De repente, se quedó paralizado a medio camino entre el dormitorio y el cuarto de baño.
—¿Alguna vez te he dado una orden de restricción sobre esa comunicación? —preguntó, desconcertado al aire.
—No, lo tendría en mis directrices. ¿Quieres hablar con ella?
—Creo que puedo pasar sin su parloteo a estas horas. Dile que me llame más tarde.
—De acuerdo. Casi tienes listo el desayuno. Date prisa Richard.

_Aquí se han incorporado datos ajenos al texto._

Gene lists read by software from the paper's tables and supplementary files (Rummagene). Names were converted to human gene symbols, whatever the organism studied; row order is not kept.

Genes (7): MAB21L3 DIO2 USE1 DIO3 CENPX ACKR2 UBA7
Column: fpsyg-05-01153.nxml--D
Caption: meta-analysis by Wanous et al., 1997. Further, a recent study by Gogol et al. (**2**)  Study 2—items on the characteristics of domains—traitD1D2D3D4D5D6D7D8D9D10D11D12D13

Paper: PMC4204457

Richard cerró la puerta del baño y abrió los grifos al máximo. Juntó las manos, formando un cuenco y lo llenó de agua, se lo llevó hasta la cara, refrescándose, el agua se escurría por todo su rostro. Levantó la cabeza de la pila y se miró en el espejo.
Enormes cercos amoratados rodeaban sus ojos, la piel estaba pálida, macilenta, y amarilleaba en la frente y las mejillas. ¿Qué ocurría? Entonces, recordó. Recordó una sala con una luz potente. Recordó unas personas hablando por encima de él. Recordó que había soñado. Y recordó que por eso le temían, y porque había conocido secretos que no querían que nadie supiera. Fue recordando retazos que se dispararon en su cabeza, tan rápidos que pidió que pararan, tan potentes que le dolieron las sienes, tan vívidos que pensó que se desarrollaban delante de él. Mas su mente se había puesto en marcha y nada lograría acallarla. Richard Mirkin, el soñador.
De pie, en el aseo, soñó que las personas debían experimentar aquella misma sensación, como él. Richard decidió mostrar lo que sabía al mundo.
—Mel, ejecuta el protocolo de desconexión.
—¿Desconexión? ¿Estás seguro? Si...
—Ejecútalo o lo haré yo de forma manual —advirtió.
—Ejecutando desconexión... Iniciando...
Richard se dirigió a la calle. La puerta se destrabó con un clic. Hacía un estupendo día, el cielo tenía una preciosa tonalidad azul.
—Su inteligencia de gestión domótica, se encuentra averiada o fuera de servicio. Por favor, compruebe que su programa no está dañado. Si no consigue reiniciar el asistente, un par de técnicos de Industrias Novotech se personarán en su domicilio para repararlo.
Escuchó Richard a su espalda cuando puso un pie en la calle. Debía darse prisa o le cogerían.